§ Task objective: Find the line holding "DG(18:1(9Z)/18:1(11Z)/0:0) + Clupanodonoyl-CoA" in the entries below. Give it again exactly, along with every line after it up to and including the line holding "DG(18:1(9Z)/20:1(11Z)/0:0) + Linoleoyl-CoA".

========

DG(18:1(9Z)/20:0/0:0) + Docosahexaenoyl-CoA => TG(18:1(9Z)/20:0/22:6(4Z,7Z,10Z,13Z,16Z,19Z)) + Coenzyme A
DG(18:1(9Z)/22:0/0:0) + Oleoyl-CoA => TG(18:1(9Z)/22:0/18:1(9Z)) + Coenzyme A
DG(18:1(9Z)/22:0/0:0) + Gondoyl-CoA => TG(18:1(9Z)/22:0/20:1(11Z)) + Coenzyme A
DG(18:1(9Z)/22:0/0:0) + Meadoyl-CoA => TG(18:1(9Z)/22:0/20:3(5Z,8Z,11Z)) + Coenzyme A
DG(18:1(9Z)/22:0/0:0) + Erucoyl-CoA => TG(18:1(9Z)/22:0/22:1(13Z)) + Coenzyme A
DG(18:1(9Z)/22:0/0:0) + Nervonoyl-CoA => TG(18:1(9Z)/22:0/24:1(15Z)) + Coenzyme A
DG(18:1(9Z)/22:0/0:0) + Linoleoyl-CoA => TG(18:1(9Z)/22:0/18:2(9Z,12Z)) + Coenzyme A
DG(18:1(9Z)/22:0/0:0) + γ-Linolenoyl-CoA => TG(18:1(9Z)/22:0/18:3(6Z,9Z,12Z)) + Coenzyme A
DG(18:1(9Z)/22:0/0:0) + Arachidonyl-CoA => TG(18:1(9Z)/22:0/20:4(5Z,8Z,11Z,14Z)) + Coenzyme A
DG(18:1(9Z)/22:0/0:0) + Docosadienoyl-CoA => TG(18:1(9Z)/22:0/22:2(13Z,16Z)) + Coenzyme A
DG(18:1(9Z)/22:0/0:0) + Adrenoyl-CoA => TG(18:1(9Z)/22:0/22:4(7Z,10Z,13Z,16Z)) + Coenzyme A
DG(18:1(9Z)/22:0/0:0) + Osbondoyl-CoA => TG(18:1(9Z)/22:0/22:5(4Z,7Z,10Z,13Z,16Z)) + Coenzyme A
DG(18:1(9Z)/22:0/0:0) + α-Linolenoyl-CoA => TG(18:1(9Z)/22:0/18:3(9Z,12Z,15Z)) + Coenzyme A
DG(18:1(9Z)/22:0/0:0) + Stearidonoyl-CoA => TG(18:1(9Z)/22:0/18:4(6Z,9Z,12Z,15Z)) + Coenzyme A
DG(18:1(9Z)/22:0/0:0) + Eicosatetraenoyl-CoA => TG(18:1(9Z)/22:0/20:4(8Z,11Z,14Z,17Z)) + Coenzyme A
DG(18:1(9Z)/22:0/0:0) + Eicosapentaenoyl-CoA => TG(18:1(9Z)/22:0/20:5(5Z,8Z,11Z,14Z,17Z)) + Coenzyme A
DG(18:1(9Z)/22:0/0:0) + Clupanodonoyl-CoA => TG(18:1(9Z)/22:0/22:5(7Z,10Z,13Z,16Z,19Z)) + Coenzyme A
DG(18:1(9Z)/22:0/0:0) + Docosahexaenoyl-CoA => TG(18:1(9Z)/22:0/22:6(4Z,7Z,10Z,13Z,16Z,19Z)) + Coenzyme A
DG(18:1(9Z)/24:0/0:0) + Oleoyl-CoA => TG(18:1(9Z)/24:0/18:1(9Z)) + Coenzyme A
DG(18:1(9Z)/24:0/0:0) + Gondoyl-CoA => TG(18:1(9Z)/24:0/20:1(11Z)) + Coenzyme A
DG(18:1(9Z)/24:0/0:0) + Meadoyl-CoA => TG(18:1(9Z)/24:0/20:3(5Z,8Z,11Z)) + Coenzyme A
DG(18:1(9Z)/24:0/0:0) + Erucoyl-CoA => TG(18:1(9Z)/24:0/22:1(13Z)) + Coenzyme A
DG(18:1(9Z)/24:0/0:0) + Nervonoyl-CoA => TG(18:1(9Z)/24:0/24:1(15Z)) + Coenzyme A
DG(18:1(9Z)/24:0/0:0) + Linoleoyl-CoA => TG(18:1(9Z)/24:0/18:2(9Z,12Z)) + Coenzyme A
DG(18:1(9Z)/24:0/0:0) + γ-Linolenoyl-CoA => TG(18:1(9Z)/24:0/18:3(6Z,9Z,12Z)) + Coenzyme A
DG(18:1(9Z)/24:0/0:0) + Arachidonyl-CoA => TG(18:1(9Z)/24:0/20:4(5Z,8Z,11Z,14Z)) + Coenzyme A
DG(18:1(9Z)/24:0/0:0) + Docosadienoyl-CoA => TG(18:1(9Z)/24:0/22:2(13Z,16Z)) + Coenzyme A
DG(18:1(9Z)/24:0/0:0) + Adrenoyl-CoA => TG(18:1(9Z)/24:0/22:4(7Z,10Z,13Z,16Z)) + Coenzyme A
DG(18:1(9Z)/24:0/0:0) + Osbondoyl-CoA => TG(18:1(9Z)/24:0/22:5(4Z,7Z,10Z,13Z,16Z)) + Coenzyme A
DG(18:1(9Z)/24:0/0:0) + α-Linolenoyl-CoA => TG(18:1(9Z)/24:0/18:3(9Z,12Z,15Z)) + Coenzyme A
DG(18:1(9Z)/24:0/0:0) + Stearidonoyl-CoA => TG(18:1(9Z)/24:0/18:4(6Z,9Z,12Z,15Z)) + Coenzyme A
DG(18:1(9Z)/24:0/0:0) + Eicosatetraenoyl-CoA => TG(18:1(9Z)/24:0/20:4(8Z,11Z,14Z,17Z)) + Coenzyme A
DG(18:1(9Z)/24:0/0:0) + Eicosapentaenoyl-CoA => TG(18:1(9Z)/24:0/20:5(5Z,8Z,11Z,14Z,17Z)) + Coenzyme A
DG(18:1(9Z)/24:0/0:0) + Clupanodonoyl-CoA => TG(18:1(9Z)/24:0/22:5(7Z,10Z,13Z,16Z,19Z)) + Coenzyme A
DG(18:1(9Z)/24:0/0:0) + Docosahexaenoyl-CoA => TG(18:1(9Z)/24:0/22:6(4Z,7Z,10Z,13Z,16Z,19Z)) + Coenzyme A
DG(18:1(9Z)/14:1(9Z)/0:0) + Oleoyl-CoA => TG(18:1(9Z)/14:1(9Z)/18:1(9Z)) + Coenzyme A
DG(18:1(9Z)/14:1(9Z)/0:0) + Gondoyl-CoA => TG(18:1(9Z)/14:1(9Z)/20:1(11Z)) + Coenzyme A
DG(18:1(9Z)/14:1(9Z)/0:0) + Meadoyl-CoA => TG(18:1(9Z)/14:1(9Z)/20:3(5Z,8Z,11Z)) + Coenzyme A
DG(18:1(9Z)/14:1(9Z)/0:0) + Erucoyl-CoA => TG(18:1(9Z)/14:1(9Z)/22:1(13Z)) + Coenzyme A
DG(18:1(9Z)/14:1(9Z)/0:0) + Nervonoyl-CoA => TG(18:1(9Z)/14:1(9Z)/24:1(15Z)) + Coenzyme A
DG(18:1(9Z)/14:1(9Z)/0:0) + Linoleoyl-CoA => TG(18:1(9Z)/14:1(9Z)/18:2(9Z,12Z)) + Coenzyme A
DG(18:1(9Z)/14:1(9Z)/0:0) + γ-Linolenoyl-CoA => TG(18:1(9Z)/14:1(9Z)/18:3(6Z,9Z,12Z)) + Coenzyme A
DG(18:1(9Z)/14:1(9Z)/0:0) + Arachidonyl-CoA => TG(18:1(9Z)/14:1(9Z)/20:4(5Z,8Z,11Z,14Z)) + Coenzyme A
DG(18:1(9Z)/14:1(9Z)/0:0) + Docosadienoyl-CoA => TG(18:1(9Z)/14:1(9Z)/22:2(13Z,16Z)) + Coenzyme A
DG(18:1(9Z)/14:1(9Z)/0:0) + Adrenoyl-CoA => TG(18:1(9Z)/14:1(9Z)/22:4(7Z,10Z,13Z,16Z)) + Coenzyme A
DG(18:1(9Z)/14:1(9Z)/0:0) + Osbondoyl-CoA => TG(18:1(9Z)/14:1(9Z)/22:5(4Z,7Z,10Z,13Z,16Z)) + Coenzyme A
DG(18:1(9Z)/14:1(9Z)/0:0) + α-Linolenoyl-CoA => TG(18:1(9Z)/14:1(9Z)/18:3(9Z,12Z,15Z)) + Coenzyme A
DG(18:1(9Z)/14:1(9Z)/0:0) + Stearidonoyl-CoA => TG(18:1(9Z)/14:1(9Z)/18:4(6Z,9Z,12Z,15Z)) + Coenzyme A
DG(18:1(9Z)/14:1(9Z)/0:0) + Eicosatetraenoyl-CoA => TG(18:1(9Z)/14:1(9Z)/20:4(8Z,11Z,14Z,17Z)) + Coenzyme A
DG(18:1(9Z)/14:1(9Z)/0:0) + Eicosapentaenoyl-CoA => TG(18:1(9Z)/14:1(9Z)/20:5(5Z,8Z,11Z,14Z,17Z)) + Coenzyme A
DG(18:1(9Z)/14:1(9Z)/0:0) + Clupanodonoyl-CoA => TG(18:1(9Z)/14:1(9Z)/22:5(7Z,10Z,13Z,16Z,19Z)) + Coenzyme A
DG(18:1(9Z)/14:1(9Z)/0:0) + Docosahexaenoyl-CoA => TG(18:1(9Z)/14:1(9Z)/22:6(4Z,7Z,10Z,13Z,16Z,19Z)) + Coenzyme A
DG(18:1(9Z)/16:1(9Z)/0:0) + Oleoyl-CoA => TG(18:1(9Z)/16:1(9Z)/18:1(9Z)) + Coenzyme A
DG(18:1(9Z)/16:1(9Z)/0:0) + Gondoyl-CoA => TG(18:1(9Z)/16:1(9Z)/20:1(11Z)) + Coenzyme A
DG(18:1(9Z)/16:1(9Z)/0:0) + Meadoyl-CoA => TG(18:1(9Z)/16:1(9Z)/20:3(5Z,8Z,11Z)) + Coenzyme A
DG(18:1(9Z)/16:1(9Z)/0:0) + Erucoyl-CoA => TG(18:1(9Z)/16:1(9Z)/22:1(13Z)) + Coenzyme A
DG(18:1(9Z)/16:1(9Z)/0:0) + Nervonoyl-CoA => TG(18:1(9Z)/16:1(9Z)/24:1(15Z)) + Coenzyme A
DG(18:1(9Z)/16:1(9Z)/0:0) + Linoleoyl-CoA => TG(18:1(9Z)/16:1(9Z)/18:2(9Z,12Z)) + Coenzyme A
DG(18:1(9Z)/16:1(9Z)/0:0) + γ-Linolenoyl-CoA => TG(18:1(9Z)/16:1(9Z)/18:3(6Z,9Z,12Z)) + Coenzyme A
DG(18:1(9Z)/16:1(9Z)/0:0) + Arachidonyl-CoA => TG(18:1(9Z)/16:1(9Z)/20:4(5Z,8Z,11Z,14Z)) + Coenzyme A
DG(18:1(9Z)/16:1(9Z)/0:0) + Docosadienoyl-CoA => TG(18:1(9Z)/16:1(9Z)/22:2(13Z,16Z)) + Coenzyme A
DG(18:1(9Z)/16:1(9Z)/0:0) + Adrenoyl-CoA => TG(18:1(9Z)/16:1(9Z)/22:4(7Z,10Z,13Z,16Z)) + Coenzyme A
DG(18:1(9Z)/16:1(9Z)/0:0) + Osbondoyl-CoA => TG(18:1(9Z)/16:1(9Z)/22:5(4Z,7Z,10Z,13Z,16Z)) + Coenzyme A
DG(18:1(9Z)/16:1(9Z)/0:0) + α-Linolenoyl-CoA => TG(18:1(9Z)/16:1(9Z)/18:3(9Z,12Z,15Z)) + Coenzyme A
DG(18:1(9Z)/16:1(9Z)/0:0) + Stearidonoyl-CoA => TG(18:1(9Z)/16:1(9Z)/18:4(6Z,9Z,12Z,15Z)) + Coenzyme A
DG(18:1(9Z)/16:1(9Z)/0:0) + Eicosatetraenoyl-CoA => TG(18:1(9Z)/16:1(9Z)/20:4(8Z,11Z,14Z,17Z)) + Coenzyme A
DG(18:1(9Z)/16:1(9Z)/0:0) + Eicosapentaenoyl-CoA => TG(18:1(9Z)/16:1(9Z)/20:5(5Z,8Z,11Z,14Z,17Z)) + Coenzyme A
DG(18:1(9Z)/16:1(9Z)/0:0) + Clupanodonoyl-CoA => TG(18:1(9Z)/16:1(9Z)/22:5(7Z,10Z,13Z,16Z,19Z)) + Coenzyme A
DG(18:1(9Z)/16:1(9Z)/0:0) + Docosahexaenoyl-CoA => TG(18:1(9Z)/16:1(9Z)/22:6(4Z,7Z,10Z,13Z,16Z,19Z)) + Coenzyme A
DG(18:1(9Z)/18:1(11Z)/0:0) + Gondoyl-CoA => TG(18:1(9Z)/18:1(11Z)/20:1(11Z)) + Coenzyme A
DG(18:1(9Z)/18:1(11Z)/0:0) + Meadoyl-CoA => TG(18:1(9Z)/18:1(11Z)/20:3(5Z,8Z,11Z)) + Coenzyme A
DG(18:1(9Z)/18:1(11Z)/0:0) + Erucoyl-CoA => TG(18:1(9Z)/18:1(11Z)/22:1(13Z)) + Coenzyme A
DG(18:1(9Z)/18:1(11Z)/0:0) + Nervonoyl-CoA => TG(18:1(9Z)/18:1(11Z)/24:1(15Z)) + Coenzyme A
DG(18:1(9Z)/18:1(11Z)/0:0) + γ-Linolenoyl-CoA => TG(18:1(9Z)/18:1(11Z)/18:3(6Z,9Z,12Z)) + Coenzyme A
DG(18:1(9Z)/18:1(11Z)/0:0) + Arachidonyl-CoA => TG(18:1(9Z)/18:1(11Z)/20:4(5Z,8Z,11Z,14Z)) + Coenzyme A
DG(18:1(9Z)/18:1(11Z)/0:0) + Docosadienoyl-CoA => TG(18:1(9Z)/18:1(11Z)/22:2(13Z,16Z)) + Coenzyme A
DG(18:1(9Z)/18:1(11Z)/0:0) + Adrenoyl-CoA => TG(18:1(9Z)/18:1(11Z)/22:4(7Z,10Z,13Z,16Z)) + Coenzyme A
DG(18:1(9Z)/18:1(11Z)/0:0) + Osbondoyl-CoA => TG(18:1(9Z)/18:1(11Z)/22:5(4Z,7Z,10Z,13Z,16Z)) + Coenzyme A
DG(18:1(9Z)/18:1(11Z)/0:0) + α-Linolenoyl-CoA => TG(18:1(9Z)/18:1(11Z)/18:3(9Z,12Z,15Z)) + Coenzyme A
DG(18:1(9Z)/18:1(11Z)/0:0) + Stearidonoyl-CoA => TG(18:1(9Z)/18:1(11Z)/18:4(6Z,9Z,12Z,15Z)) + Coenzyme A
DG(18:1(9Z)/18:1(11Z)/0:0) + Eicosatetraenoyl-CoA => TG(18:1(9Z)/18:1(11Z)/20:4(8Z,11Z,14Z,17Z)) + Coenzyme A
DG(18:1(9Z)/18:1(11Z)/0:0) + Eicosapentaenoyl-CoA => TG(18:1(9Z)/18:1(11Z)/20:5(5Z,8Z,11Z,14Z,17Z)) + Coenzyme A
DG(18:1(9Z)/18:1(11Z)/0:0) + Clupanodonoyl-CoA => TG(18:1(9Z)/18:1(11Z)/22:5(7Z,10Z,13Z,16Z,19Z)) + Coenzyme A
DG(18:1(9Z)/18:1(11Z)/0:0) + Docosahexaenoyl-CoA => TG(18:1(9Z)/18:1(11Z)/22:6(4Z,7Z,10Z,13Z,16Z,19Z)) + Coenzyme A
DG(18:1(9Z)/18:1(9Z)/0:0) + Nervonoyl-CoA => TG(18:1(9Z)/18:1(9Z)/24:1(15Z)) + Coenzyme A
DG(18:1(9Z)/18:1(9Z)/0:0) + Docosadienoyl-CoA => TG(18:1(9Z)/18:1(9Z)/22:2(13Z,16Z)) + Coenzyme A
DG(18:1(9Z)/18:1(9Z)/0:0) + Osbondoyl-CoA => TG(18:1(9Z)/18:1(9Z)/22:5(4Z,7Z,10Z,13Z,16Z)) + Coenzyme A
DG(18:1(9Z)/18:1(9Z)/0:0) + Stearidonoyl-CoA => TG(18:1(9Z)/18:1(9Z)/18:4(6Z,9Z,12Z,15Z)) + Coenzyme A
DG(18:1(9Z)/18:1(9Z)/0:0) + Eicosatetraenoyl-CoA => TG(18:1(9Z)/18:1(9Z)/20:4(8Z,11Z,14Z,17Z)) + Coenzyme A
DG(18:1(9Z)/20:1(11Z)/0:0) + Oleoyl-CoA => TG(18:1(9Z)/20:1(11Z)/18:1(9Z)) + Coenzyme A
DG(18:1(9Z)/20:1(11Z)/0:0) + Meadoyl-CoA => TG(18:1(9Z)/20:1(11Z)/20:3(5Z,8Z,11Z)) + Coenzyme A
DG(18:1(9Z)/20:1(11Z)/0:0) + Erucoyl-CoA => TG(18:1(9Z)/20:1(11Z)/22:1(13Z)) + Coenzyme A
DG(18:1(9Z)/20:1(11Z)/0:0) + Nervonoyl-CoA => TG(18:1(9Z)/20:1(11Z)/24:1(15Z)) + Coenzyme A
DG(18:1(9Z)/20:1(11Z)/0:0) + Linoleoyl-CoA => TG(18:1(9Z)/20:1(11Z)/18:2(9Z,12Z)) + Coenzyme A
DG(18:1(9Z)/20:1(11Z)/0:0) + γ-Linolenoyl-CoA => TG(18:1(9Z)/20:1(11Z)/18:3(6Z,9Z,12Z)) + Coenzyme A
DG(18:1(9Z)/20:1(11Z)/0:0) + Docosadienoyl-CoA => TG(18:1(9Z)/20:1(11Z)/22:2(13Z,16Z)) + Coenzyme A
DG(18:1(9Z)/20:1(11Z)/0:0) + Adrenoyl-CoA => TG(18:1(9Z)/20:1(11Z)/22:4(7Z,10Z,13Z,16Z)) + Coenzyme A
DG(18:1(9Z)/20:1(11Z)/0:0) + Osbondoyl-CoA => TG(18:1(9Z)/20:1(11Z)/22:5(4Z,7Z,10Z,13Z,16Z)) + Coenzyme A
DG(18:1(9Z)/20:1(11Z)/0:0) + α-Linolenoyl-CoA => TG(18:1(9Z)/20:1(11Z)/18:3(9Z,12Z,15Z)) + Coenzyme A
DG(18:1(9Z)/20:1(11Z)/0:0) + Stearidonoyl-CoA => TG(18:1(9Z)/20:1(11Z)/18:4(6Z,9Z,12Z,15Z)) + Coenzyme A
DG(18:1(9Z)/20:1(11Z)/0:0) + Eicosatetraenoyl-CoA => TG(18:1(9Z)/20:1(11Z)/20:4(8Z,11Z,14Z,17Z)) + Coenzyme A
DG(18:1(9Z)/20:1(11Z)/0:0) + Eicosapentaenoyl-CoA => TG(18:1(9Z)/20:1(11Z)/20:5(5Z,8Z,11Z,14Z,17Z)) + Coenzyme A
DG(18:1(9Z)/20:1(11Z)/0:0) + Clupanodonoyl-CoA => TG(18:1(9Z)/20:1(11Z)/22:5(7Z,10Z,13Z,16Z,19Z)) + Coenzyme A
DG(18:1(9Z)/20:1(11Z)/0:0) + Docosahexaenoyl-CoA => TG(18:1(9Z)/20:1(11Z)/22:6(4Z,7Z,10Z,13Z,16Z,19Z)) + Coenzyme A
DG(18:1(9Z)/20:3(5Z,8Z,11Z)/0:0) + Oleoyl-CoA => TG(18:1(9Z)/20:3(5Z,8Z,11Z)/18:1(9Z)) + Coenzyme A
DG(18:1(9Z)/20:3(5Z,8Z,11Z)/0:0) + Gondoyl-CoA => TG(18:1(9Z)/20:3(5Z,8Z,11Z)/20:1(11Z)) + Coenzyme A
DG(18:1(9Z)/20:3(5Z,8Z,11Z)/0:0) + Meadoyl-CoA => TG(18:1(9Z)/20:3(5Z,8Z,11Z)/20:3(5Z,8Z,11Z)) + Coenzyme A
DG(18:1(9Z)/20:3(5Z,8Z,11Z)/0:0) + Erucoyl-CoA => TG(18:1(9Z)/20:3(5Z,8Z,11Z)/22:1(13Z)) + Coenzyme A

========

§ Exercise output:
DG(18:1(9Z)/18:1(11Z)/0:0) + Clupanodonoyl-CoA => TG(18:1(9Z)/18:1(11Z)/22:5(7Z,10Z,13Z,16Z,19Z)) + Coenzyme A
DG(18:1(9Z)/18:1(11Z)/0:0) + Docosahexaenoyl-CoA => TG(18:1(9Z)/18:1(11Z)/22:6(4Z,7Z,10Z,13Z,16Z,19Z)) + Coenzyme A
DG(18:1(9Z)/18:1(9Z)/0:0) + Nervonoyl-CoA => TG(18:1(9Z)/18:1(9Z)/24:1(15Z)) + Coenzyme A
DG(18:1(9Z)/18:1(9Z)/0:0) + Docosadienoyl-CoA => TG(18:1(9Z)/18:1(9Z)/22:2(13Z,16Z)) + Coenzyme A
DG(18:1(9Z)/18:1(9Z)/0:0) + Osbondoyl-CoA => TG(18:1(9Z)/18:1(9Z)/22:5(4Z,7Z,10Z,13Z,16Z)) + Coenzyme A
DG(18:1(9Z)/18:1(9Z)/0:0) + Stearidonoyl-CoA => TG(18:1(9Z)/18:1(9Z)/18:4(6Z,9Z,12Z,15Z)) + Coenzyme A
DG(18:1(9Z)/18:1(9Z)/0:0) + Eicosatetraenoyl-CoA => TG(18:1(9Z)/18:1(9Z)/20:4(8Z,11Z,14Z,17Z)) + Coenzyme A
DG(18:1(9Z)/20:1(11Z)/0:0) + Oleoyl-CoA => TG(18:1(9Z)/20:1(11Z)/18:1(9Z)) + Coenzyme A
DG(18:1(9Z)/20:1(11Z)/0:0) + Meadoyl-CoA => TG(18:1(9Z)/20:1(11Z)/20:3(5Z,8Z,11Z)) + Coenzyme A
DG(18:1(9Z)/20:1(11Z)/0:0) + Erucoyl-CoA => TG(18:1(9Z)/20:1(11Z)/22:1(13Z)) + Coenzyme A
DG(18:1(9Z)/20:1(11Z)/0:0) + Nervonoyl-CoA => TG(18:1(9Z)/20:1(11Z)/24:1(15Z)) + Coenzyme A
DG(18:1(9Z)/20:1(11Z)/0:0) + Linoleoyl-CoA => TG(18:1(9Z)/20:1(11Z)/18:2(9Z,12Z)) + Coenzyme A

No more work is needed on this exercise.